Freidel bemängelt nicht nur die Humorlosigkeit „eines Teil des bürgerlichen, linken Milieus“, sondern auch den Abgang andersdenkender Kolumnisten bei bestimmten Medien, wie den Jan Fleischhauers beim Spiegel oder Harald Martensteins beim Tagesspiegel. „Das Ziel der neuen Zensoren – oft jung, woke, und ausgestattet mit Hoodie und Nike – ist nicht das Verbot selbst, sondern die Einschüchterung“ urteilt Ulf Poschardt in der Jüdischen Allgemeinen zu dieser Causa. „Hoffen wir“, fährt er fort, „dass Maxim Biller weiter für die ZEIT schreiben kann. Und hoffen wir, dass auch in anderen Redaktionen, in denen der Diskurs längst gekippt ist, ein Umdenken einsetzt.
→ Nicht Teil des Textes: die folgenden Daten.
Candidate Homo sapiens genes, from OCR of the figure and alias matching: ITGA2B, MPO, LAMC3, ITGB3, GP5, FREM1, COL6A6, TEK, MAGI1, RELN, COL6A5, PRL, FGF10, CTSG, AGT, AVP, F2RL3, NMU, PLAT, ELANE, EGF, GRB2, PLOD2, IRS1, PF4, VWF, PTEN

Caption: Identification of key PD-L1 related genes. (A) Protein–protein interactions (PPI) displayed the top 20 important proteins of differentially expressed genes using MCC algorithm. The color darkness indicates the importance of the protein in the network. (B) A key sub-network consisting of 21 nodes was constructed by the plug-in MCODE in Cytoscape. (C) The Venn diagram showed eight PD-L1 related genes by overlapping the WGCNA module gene set (117 genes), the MCC algorithm gene set (20 genes) and the MCODE sub-network gene set (21 genes). (D) Correlation analysis of PD-L1 and enriched genes in PI3K-AKT signaling pathway and ECM-receptor interaction. Blue represents positive correlation and red represents negative correlation. (E) Overall recapitulation of DEGs enriched in the ECM/PI3K-AKT signaling pathway.
Paper: PD-L1 regulates cell proliferation and apoptosis in acute myeloid leukemia by activating PI3K-AKT signaling pathway. Fang Wang, et al. Sci Rep. 2022;12:11444. PMC9259561, F4
Pathway figure: PD-L1 regulates cell proliferation and apoptosis in acute myeloid leukemia by activating PI3K-AKT signaling pathway
Reaction catalysed:
- 3-O-(alpha-L-fucosyl)-L-seryl-[EGF-like domain protein] + UDP-N-acetyl-alpha-D-glucosamine = 3-O-(N-acetyl-beta-D-glucosaminyl-(1->3)-alpha-L-fucosyl)-L-seryl-[EGF-like domain protein] + UDP + H(+)
- 3-O-(alpha-L-fucosyl)-L-threonyl-[EGF-like domain protein] + UDP-N-acetyl-alpha-D-glucosamine = 3-O-(N-acetyl-beta-D-glucosaminyl-(1->3)-alpha-L-fucosyl)-L-threonyl-[EGF-like domain protein] + UDP + H(+)
Rhea reactions: 3-O-(alpha-L-fucosyl)-L-seryl-[EGF-like domain protein] + UDP-N-acetyl-alpha-D-glucosamine = 3-O-(N-acetyl-beta-D-glucosaminyl-(1->3)-alpha-L-fucosyl)-L-seryl-[EGF-like domain protein] + UDP + H(+) (RHEA:70511); 3-O-(alpha-L-fucosyl)-L-threonyl-[EGF-like domain protein] + UDP-N-acetyl-alpha-D-glucosamine = 3-O-(N-acetyl-beta-D-glucosaminyl-(1->3)-alpha-L-fucosyl)-L-threonyl-[EGF-like domain protein] + UDP + H(+) (RHEA:70531)
Cofactors recorded on its proteins: Mn(2+) (19), Co(2+) (7)

Swiss-Prot proteins (19 in 10 organisms):
- Bos taurus (Bovine): LFNG (Q2KJ92)
- Danio rerio (Zebrafish) (Brachydanio rerio): lfng (Q8JHF2), mfng (Q5YB40), rfng (Q6KFX9)
- Drosophila melanogaster (Fruit fly): fng (Q24342)
- Gallus gallus (Chicken): LFNG (O12971), RFNG (O12972)
- Homo sapiens (Human): LFNG (Q8NES3), MFNG (O00587), RFNG (Q9Y644)
- Mus musculus (Mouse): Lfng (O09010), Mfng (O09008), Rfng (O09009)
- Notophthalmus viridescens (Eastern newt) (Triturus viridescens): RFNG (Q9YHB3)
- Pan troglodytes (Chimpanzee): MFNG (Q5IS64)
- Rattus norvegicus (Rat): Lfng (Q924T4), Rfng (Q9R1U9)
- Xenopus laevis (African clawed frog): lfng (P79948), rfng (P79949)

This is EC 2.4.1.222, O-fucosylpeptide 3-beta-N-acetylglucosaminyltransferase.
Other names: O-fucosylpeptide beta-1,3-N-acetylglucosaminyltransferase
Class: Transferases (EC 2.-.-.-) > Glycosyltransferases (EC 2.4.-.-) > Hexosyltransferases (EC 2.4.1.-)
Comments:
- The enzyme, found in animals and plants, is involved in the biosynthesis of the tetrasaccharide alpha-Neu5A-(2->3)-beta-D-Gal-(1->4)-beta-D-GlcNAc-(1->3)-L-alpha-Fuc, which is attached to L-Ser or L-Thr residues within the sequence Cys-Xaa-Xaa-Gly-Gly-Ser/Thr-Cys in EGF-like domains.
- The substrate is provided by EC 2.4.1.221.
hsa-miR-4708-3p
Homo sapiens, miRTarBase

Content: experimentally tested microRNA to target interactions; genes are those of the organism named

Weak evidence from HITS-CLIP, PMID 19536157 (3):
- CDH5 (cadherin 5)
- MOGAT1 (monoacylglycerol O-acyltransferase 1)
- ZBTB8A (zinc finger and BTB domain containing 8A)

Weak evidence from HITS-CLIP, PMID 23313552 (1):
- GARRE1 (granule associated Rac and RHOG effector 1)

Weak evidence from HITS-CLIP, PMID 23824327 (9):
RPL37A, SRPX2, SCML2, FAM186A, SERPINA4, APLF, SPOPL, HDDC3, ZNF724

Weak evidence from PAR-CLIP, PMID 20371350 (2):
- SRSF2 (serine and arginine rich splicing factor 2)
- ARID1A (AT-rich interaction domain 1A)

Weak evidence from PAR-CLIP, PMID 21572407 (5):
HOXB3, RBM38, QTRT2, SATB2, TXLNG

Weak evidence from PAR-CLIP, PMID 22012620 (4):
- CAPN1 (calpain 1)
- HADHB (hydroxyacyl-CoA dehydrogenase trifunctional multienzyme complex subunit beta)
- NSD1 (nuclear receptor binding SET domain protein 1)
- ARHGEF17 (Rho guanine nucleotide exchange factor 17)

Weak evidence from PAR-CLIP, PMID 23446348 (5):
INTS2 PLK1 PUM1 TXNIP ZNF180

Weak evidence from PAR-CLIP, PMID 23592263 (18):
MATR3, RNLS, SKI, CLASP1, ZBTB7B, RNASEH2B, PRSS45P, THEM6, TACC2, LDLR, RIMOC1, PDZD11, AKR7A2, SNAP23, LTBP2, DNM2, PIGP, NPTXR

Weak evidence from PAR-CLIP, PMID 23708386 (1):
ATG7

Weak evidence from PAR-CLIP, PMID 24398324 (3):
MAPRE3, RNF44, SCN2B

Weak evidence from PAR-CLIP, PMID 26701625 (8):
- CAMTA2 (calmodulin binding transcription activator 2)
- HOXC11 (homeobox C11)
- LIF (LIF interleukin 6 family cytokine)
- NFE2L1 (NFE2 like bZIP transcription factor 1)
- RBPJ (recombination signal binding protein for immunoglobulin kappa J region)
- REEP4 (receptor accessory protein 4)
- TBC1D20 (TBC1 domain family member 20)
- TRAF7 (TNF receptor associated factor 7)

Weak evidence from PAR-CLIP, PMID 27292025 (5):
PCGF3, DNMT3A, ATP6V1E1, PSD, GIGYF1
Reaction: ethanol + N-Benzoyl-arginine = Bz-Arg-OEt + H2O
Mass and charge balanced.

The same reaction in each source database:
- SABIO-RK: H2O + N-Benzoyl-L-arginine ethyl ester = Ethanol + N-Benzoyl-arginine

Names: mannan-binding lectin-associated serine protease-2; complement subcomponent C1s; subtilisin
EC numbers: 3.4.21; 3.4.21.104 (mannan-binding lectin-associated serine protease-2); 3.4.21.42 (complement subcomponent C1s); 3.4.21.62 (subtilisin)
Source identifiers: SABIO-RK 13481
MetaNetX MNXR141602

Erweiterte Inklusion am Rhein

Wechseln wir zu Kindern, die in den nächsten beiden Fällen eine Rolle spielen, wenn auch nur indirekt. Dass Kinder den Begriff „Spielplatz“ „eingrenzend“ empfänden, wäre mir neu. Die Kölner Stadtverwaltung weiß das aber besser. Angeblich würden Jugendliche von der Benutzung der als solche apostrophierten „Kinderspielplätze“ abgeschreckt. Auch deshalb sollen sie in der Domstadt künftig „Spiel- und Aktionsflächen“ heißen. Die alte Beschilderung soll ausgetauscht werden, so eine Verwaltungsvorlage, die neue „muss dem erweiterten Inklusionsgedanken, der die Diversität der Nutzer*innen in [sic!] Rahmen ihres Alters, ihrer kulturellen Hintergründe und möglicher Behinderungen berücksichtigt, Rechnung [tragen]“. Die Figuren auf dem neuen Schild sind so gestaltet, dass sie „kaum Rückschlüsse auf das Alter der Personen, aber vor allem auch auf kulturellen Hintergrund und Nationalität oder eventuelle Beeinträchtigungen“ zulassen – „ein Schild für alle!“ 

Bisher waren die Figuren weiß, in der Neugestaltung finden wir u.a. eine blaue, violette und grüne Hautfarbe vor. Da muss sich niemand ausgeschlossen fühlen. Allerdings könnten mehrere als männlich oder weiblich ‚gelesen‘ werden – vielleicht ein Tribut an Kulturen mit geringer Verbreitung der Nicht-Binarität. Nach massenmedialem Bekanntwerden des Vorgangs nimmt die parteilose Kölner Oberbürgermeisterin Henriette Reker jetzt davon (eine Armlänge) Abstand. Sie kritisiert die Vorlage der von ihr geleiteten Verwaltung sowohl inhaltlich („finde die Bezeichnung ‚Spielplatz‘ klar und verständlich“) als auch formal – sie sah keinen Stadtratsbeschluss vor, der nun kurz vor der Kommunalwahl im September erfolgen soll.

Zu deutsch für Geld

Die Verweigerung einer Kultursubvention muss nicht auf einer Cancel-Entscheidung beruhen. Im Falle des Theaters der kleinen Form in Berlin lässt allerdings die Begründung aufhorchen. Dieses Puppentheater für Kinder in Friedrichshain – also dem Ostteil des Bezirks Friedrichshain-Kreuzberg – besteht seit 25 Jahren, kann sich finanziell gerade so über Wasser halten und beschäftigt gerade mal eine Teilzeit-Mitarbeiterin, wie Chefin Evelyn der B.Z. gegenüber mitteilt. Man hatte Gelder aus einem Senats-Fördertopf für Kinder- und Jugendtheater beantragt, eine Jury auf Bezirksebene sprach allerdings ihr Njet aus. Als mögliche Begründung drang jetzt ein mehrere Jahre altes offizielles Papier nach außen, demzufolge die Aufführungen des Theaters zu altmodisch seien, obwohl sich der Stadtteil in den letzten 20 Jahren doch gewandelt habe. Wörtlich heißt es: „Themenauswahl ist klassisch, sehr deutsch, Familienverein“.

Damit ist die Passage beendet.